Twelf features type reconstruction and supports implicit parameters, so in practice, one usually does not need to explicitly write {M:nat} (etc.) above.

These simple examples do not display LF's higher-order features, nor any of its theorem checking capabilities. See the Twelf distribution for its included examples.

==Uses==
===Logic programming===
Twelf signatures can be executed via a search procedure. Its core is more sophisticated than Prolog, since it is higher-order and dependently typed, but it is restricted to pure operators: there is no cut or other extralogical operators (such as ones for performing I/O) as are often found in Prolog implementations, which may make it less well-suited for practical logic programming applications. Some uses of Prolog's cut rule can be obtained by declaring that certain operators belong to deterministic type families, which avoids recalculation. Also, like λProlog, Twelf generalizes Horn clauses to hereditary Harrop formulas, which allow for logically well-founded operational notions of fresh-name generation and scoped extension of the clause database.
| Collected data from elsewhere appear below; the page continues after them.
Further reactions
2-Oxoglutarate => Succinyl-CoA. 2-Oxoglutarate + CoA + NAD+ <=> Succinyl-CoA + CO2 + NADH + H+ (R08549, EC 1.2.1.105). Catalysed by 2-oxoglutarate dehydrogenase E1 component: sucA (PPSC2_06965); dihydrolipoyl dehydrogenase: lpdA (PPSC2_03400), pdhD (PPSC2_13530), lpdV (PPSC2_14975); 2-oxoglutarate dehydrogenase E2 component (dihydrolipoamide succinyltransferase): odhB (PPSC2_06970).
2-Oxoadipate => Glutaryl-CoA. 2-Oxoadipate + CoA + NAD+ <=> Glutaryl-CoA + CO2 + NADH + H+ (R01933, EC 1.2.1.-). Catalysed by dihydrolipoyl dehydrogenase: lpdA, pdhD, lpdV; 2-oxoglutarate dehydrogenase E2 component (dihydrolipoamide succinyltransferase): odhB.
2-Oxoadipate <=> L-2-Aminoadipate. L-2-Aminoadipate + 2-Oxoglutarate <=> 2-Oxoadipate + L-Glutamate (R01939, EC 2.6.1.39). Catalysed by 2-aminoadipate transaminase: avtA (PPSC2_07360), PPSC2_16785.
Pyruvate => Acetyl-CoA. Pyruvate + CoA + NAD+ <=> Acetyl-CoA + CO2 + NADH + H+ (R00209, EC 1.2.1.104). Catalysed by pyruvate dehydrogenase E1 component subunit alpha: pdhA (PPSC2_13545); pyruvate dehydrogenase E1 component subunit beta: pdhB (PPSC2_13540); dihydrolipoyl dehydrogenase: lpdA, pdhD, lpdV; pyruvate dehydrogenase E2 component (dihydrolipoyllysine-residue acetyltransferase): pdhC (PPSC2_13535).
Pyruvate => Acetyl-CoA. 2 Reduced ferredoxin + Acetyl-CoA + CO2 + 2 H+ <=> 2 Oxidized ferredoxin + Pyruvate + CoA (R01196, EC 1.2.7.1). Catalysed by pyruvate ferredoxin oxidoreductase alpha subunit: porA (PPSC2_14850); pyruvate ferredoxin oxidoreductase gamma subunit: porG (PPSC2_14855).
(S)-2-Acetolactate => (R)-Acetoin. (S)-2-Acetolactate <=> (R)-Acetoin + CO2 (R02948, EC 4.1.1.5). Catalysed by acetolactate decarboxylase: alsD (PPSC2_10715).
3-Methyl-2-oxobutanoic acid => 2-Methylpropanoyl-CoA. 3-Methyl-2-oxobutanoic acid + CoA + NAD+ <=> 2-Methylpropanoyl-CoA + CO2 + NADH + H+ (R01210, EC 1.2.1.25). Catalysed by 2-oxoisovalerate dehydrogenase E1 component subunit alpha: bckE1 (PPSC2_14970); 2-oxoisovalerate dehydrogenase E1 component subunit beta: dxpS (PPSC2_14965); dihydrolipoyl dehydrogenase: lpdA, pdhD, lpdV; 2-oxoisovalerate dehydrogenase E2 component (dihydrolipoyl transacylase): bkdB (PPSC2_14960).
2-Oxobutanoate => Propanoyl-CoA. 2 Oxidized ferredoxin + 2-Oxobutanoate + CoA <=> 2 Reduced ferredoxin + Propanoyl-CoA + CO2 + 2 H+ (R01199, EC 1.2.7.1). Catalysed by pyruvate ferredoxin oxidoreductase alpha subunit: porA; pyruvate ferredoxin oxidoreductase gamma subunit: porG.
2-Oxobutanoate <=> (S)-2-Aminobutanoate. (S)-2-Aminobutanoate + 2-Oxoglutarate <=> 2-Oxobutanoate + L-Glutamate (R10991, EC 2.6.1.42). Catalysed by branched-chain amino acid aminotransferase: ilvE.
(S)-3-Methyl-2-oxopentanoic acid => (S)-2-Methylbutanoyl-CoA. (S)-3-Methyl-2-oxopentanoic acid + CoA + NAD+ <=> (S)-2-Methylbutanoyl-CoA + CO2 + NADH + H+ (R03171, EC 1.2.1.25). Catalysed by 2-oxoisovalerate dehydrogenase E1 component subunit alpha: bckE1; 2-oxoisovalerate dehydrogenase E1 component subunit beta: dxpS; dihydrolipoyl dehydrogenase: lpdA, pdhD, lpdV; 2-oxoisovalerate dehydrogenase E2 component (dihydrolipoyl transacylase): bkdB.
alpha-Isopropylmalate => (2R,3S)-3-Isopropylmalate. (2R,3S)-3-Isopropylmalate <=> alpha-Isopropylmalate (R10170, EC 4.2.1.33). Catalysed by 3-isopropylmalate/(R)-2-methylmalate dehydratase large subunit: leuC; 3-isopropylmalate/(R)-2-methylmalate dehydratase small subunit: leuD.
(2R,3S)-3-Isopropylmalate => 4-Methyl-2-oxopentanoate. (2R,3S)-3-Isopropylmalate + NAD+ <=> 4-Methyl-2-oxopentanoate + CO2 + NADH + H+ (R10052, EC 1.1.1.85). Catalysed by 3-isopropylmalate dehydrogenase: leuB.
4-Methyl-2-oxopentanoate <=> L-Leucine. L-Leucine + 2-Oxoglutarate <=> 4-Methyl-2-oxopentanoate + L-Glutamate (R01090, EC 2.6.1.42). Catalysed by branched-chain amino acid aminotransferase: ilvE.
4-Methyl-2-oxopentanoate => 3-Methylbutanoyl-CoA. 4-Methyl-2-oxopentanoate + CoA + NAD+ <=> 3-Methylbutanoyl-CoA + CO2 + NADH + H+ (R01651, EC 1.2.1.25). Catalysed by 2-oxoisovalerate dehydrogenase E1 component subunit alpha: bckE1; 2-oxoisovalerate dehydrogenase E1 component subunit beta: dxpS; dihydrolipoyl dehydrogenase: lpdA, pdhD, lpdV; 2-oxoisovalerate dehydrogenase E2 component (dihydrolipoyl transacylase): bkdB.
L-Alanine <=> Pyruvate. L-Alanine + Glyoxylate <=> Pyruvate + Glycine (R00369, EC 2.6.1.-). Catalysed by 2-aminoadipate transaminase: avtA, PPSC2_16785.
2-(2'-Methylthio)ethylmalic acid <=> 3-(2'-Methylthio)ethylmalic acid (R08620, EC 4.2.1.170). Catalysed by 3-isopropylmalate/(R)-2-methylmalate dehydratase large subunit: leuC.
Links 2-Oxo-5-methylthiopentanoic acid and Homomethionine. 2-Oxo-5-methylthiopentanoic acid + L-Amino acid <=> Homomethionine + 2-Oxo acid (R08622, EC 2.6.1.-). Catalysed by branched-chain amino acid aminotransferase: ilvE.
2-(3'-Methylthio)propylmalic acid <=> 3-(3'-Methylthio)propylmalic acid (R08624, EC 4.2.1.170). Catalysed by 3-isopropylmalate/(R)-2-methylmalate dehydratase large subunit: leuC.
Links 2-Oxo-6-methylthiohexanoic acid and Dihomomethionine. 2-Oxo-6-methylthiohexanoic acid + L-Amino acid <=> Dihomomethionine + 2-Oxo acid (R08626, EC 2.6.1.-). Catalysed by branched-chain amino acid aminotransferase: ilvE.
2-(4'-Methylthio)butylmalic acid <=> 3-(4'-Methylthio)butylmalic acid (R08628, EC 4.2.1.170). Catalysed by 3-isopropylmalate/(R)-2-methylmalate dehydratase large subunit: leuC.
2-(5'-Methylthio)pentylmalic acid <=> 3-(5'-Methylthio)pentylmalic acid (R08634, EC 4.2.1.170). Catalysed by 3-isopropylmalate/(R)-2-methylmalate dehydratase large subunit: leuC.
2-(6'-Methylthio)hexylmalic acid <=> 3-(6'-Methylthio)hexylmalic acid (R08641, EC 4.2.1.170). Catalysed by 3-isopropylmalate/(R)-2-methylmalate dehydratase large subunit: leuC.
2-(7'-Methylthio)heptylmalic acid <=> 3-(7'-Methylthio)heptylmalic acid (R08645, EC 4.2.1.170). Catalysed by 3-isopropylmalate/(R)-2-methylmalate dehydratase large subunit: leuC.
Fructose and mannose metabolism in Blautia wexlerae DSM 19850
Subsystem of 1121115.15 (emmamglass/ProbioticsAndWomensHealth), a genome-scale metabolic model of Blautia wexlerae DSM 19850. It holds 15 reactions and 27 genes.
The model file names no subsystems; reactions are grouped by the subsystem or pathway that their identifiers have in BiGG, VMH, KEGG or MetaCyc.

1. D-Glucitol:NAD+ 2-oxidoreductase, EC 1.1.1.124, 1.1.1.138, 1.1.1.14
   Sorbitol + NAD <-> NADH + H+ + D-Fructose  (cytosol)
   Genes: rum:CK1_20680 or rim:ROI_38250 or cth:Cthe_2445

2. Protein-N(pai)-phosphohistidine:sugar N(pai)-phosphotransferase, EC 2.7.1.69
   D-Fructose + Protein N-pros-phosphohistidine <-> D-fructose-1-phosphate + Protein histidine  (cytosol)
   Genes: rum:CK1_19170

3. Fructose-1-Phosphate Kinase, EC 2.7.1.56
   ATP + D-fructose-1-phosphate <-> ADP + H+ + D-fructose-1,6-bisphosphate  (cytosol)
   Genes: blab:EYS05_00255

4. D-Fructose 1-phosphate D-glyceraldehyde-3-phosphate-lyase, EC 4.1.2.13
   D-fructose-1-phosphate <-> Glycerone-phosphate + D-Glyceraldehyde  (cytosol)
   Genes: cct:CC1_13320 or rob:CK5_21960

5. L-Fuculose-1-Phosphate Lactaldehyde-Lyase, EC 4.1.2.17
   L-Fuculose1-phosphate <-> Glycerone-phosphate + L-Lactaldehyde  (cytosol)
   Genes: rob:CK5_18230 or rpne:NCTC8284_00979

6. L-Rhamnulose-1-phosphate lactaldehyde-lyase, EC 4.1.2.19
   L-Rhamnulose 1-phosphate <-> Glycerone-phosphate + L-Lactaldehyde  (cytosol)
   Genes: rob:CK5_13730

7. Protein-N(pai)-phosphohistidine:sugar N(pai)-phosphotransferase, EC 2.7.1.69
   D-Mannitol + Protein N-pros-phosphohistidine <-> 1-O-phosphonato-D-mannitol + Protein histidine  (cytosol)
   Genes: dat:HRM2_08670

8. D-Mannitol:NAD+ 2-oxidoreductase, EC 1.1.1.11, 1.1.1.124, 1.1.1.138
   D-Mannitol + NAD <-> NADH + H+ + D-Fructose  (cytosol)
   Genes: bid:Bind_3797

9. ATP:D-fructose 6-phosphotransferase, EC 2.7.1.1, 2.7.1.4
   ATP + D-Fructose <-> ADP + H+ + 6-O-phosphonato-beta-D-fructofuranose  (cytosol)
   Genes: rum:CK1_23460 or rto:RTO_06830 or rob:CK5_23610

10. Diphosphate:Beta-D-Fructose-6-Phosphate 1-Phosphotransferase, EC 2.7.1.90
   PPi + 6-O-phosphonato-beta-D-fructofuranose <-> Phosphate + H+ + 1,6-di-O-phosphonato-beta-D-fructofuranose  (cytosol)
   Genes: rob:CK5_02560 or byl:A4V09_03215 or rob:CK5_22030 or cct:CC1_13210

11. D-mannose-6-phosphate aldose-ketose-isomerase, EC 5.3.1.8
   D-mannose-6-phosphate <-> 6-O-phosphonato-beta-D-fructofuranose  (cytosol)
   Genes: abam:B1s21122_02915

12. ATP:L-rhamnulose 1-phosphotransferase, EC 2.7.1.5
   L-Rhamnulose + ATP <-> L-Rhamnulose 1-phosphate + ADP + H+  (cytosol)
   Genes: rum:CK1_37730 or blab:EYS05_02230 or tfa:BW733_11770

13. L-Fucose Aldose-Ketose-Isomerase, EC 5.3.1.25, 5.3.1.3
   L-Fucose <-> L-Fuculose  (cytosol)
   Genes: rum:CK1_20510

14. D-Allose-6-Phosphate Aldose-Ketose-Isomerase, EC 5.3.1.-
   D-Allose 6-phosphate <-> Allulose 6-phosphate  (cytosol)
   Genes: pcay:FRD00_24375 or rum:CK1_36120

15. Mannose-1-Phosphate Guanylyltransferase, EC 2.7.7.13
   D-Mannose1-phosphate + GTP -> PPi + GDP-mannose  (cytosol)
   Genes: ful:C4N20_04100

Genes: rum:CK1_19170, rum:CK1_20680, rim:ROI_38250, cth:Cthe_2445, bid:Bind_3797, rum:CK1_37730, blab:EYS05_02230, tfa:BW733_11770, rum:CK1_20510, pcay:FRD00_24375, rum:CK1_36120, rob:CK5_02560, byl:A4V09_03215, rob:CK5_22030, cct:CC1_13210, rum:CK1_23460, rto:RTO_06830, rob:CK5_23610, blab:EYS05_00255, cct:CC1_13320, rob:CK5_21960, rob:CK5_18230, rpne:NCTC8284_00979, dat:HRM2_08670, ful:C4N20_04100, rob:CK5_13730, abam:B1s21122_02915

===Formalizing mathematics===
Twelf is mainly used today as a system for formalizing mathematics, especially the metatheory of programming languages. As such, it is closely related to Rocq and Isabelle/HOL/HOL Light. However, unlike those systems, Twelf proofs are typically developed by hand. Despite this, for the problem domains at which it excels, Twelf proofs are often shorter and easier to develop than in the automated, general-purpose systems.

Twelf's built-in notion of binding and substitution facilitates the encoding of programming languages and logics, most of which make use of binding and substitution, which can often be directly encoded through higher-order abstract syntax (HOAS), where the meta-language's binders represent the object-level binders. Thus standard theorems such as type-preserving substitution and alpha conversion come "for free".

Twelf has been used to formalize many different logics and programming languages (examples are included with the distribution). Among the larger projects are a proof of safety for Standard ML, a foundational typed assembly language system from CMU, and a foundational proof carrying code system from Princeton.

==Implementation==

Twelf is written in Standard ML, and binaries are available for Linux and Windows. As of Aug 2026, it is no longer undergoing active development. The Twelf wiki, however, is still maintained.

=== System for Totality in the Edinburgh Logical Framework (STELF) ===
The System for Totality in the Edinburgh Logical Framework (STELF) is a version of Twelf rewritten in OCaml, with a new syntax. It is currently undergoing development, on Github.

The above code would be written as

%sort nat %.

%term z nat %.
%term s %pi nat %-> nat %.

And also

%sort plus {_ nat} {_ nat} {_ nat} %.
%term plus/zero {M nat} plus M z M %.

%term plus/succ {M nat} {N nat} {P nat}
        %if plus M N P
        %-> plus M (s N) (s P)
        %.
Note that the each %. in the above is only required in the above if it is entered at the REPL (in which case it must be entered to signal the end of the command).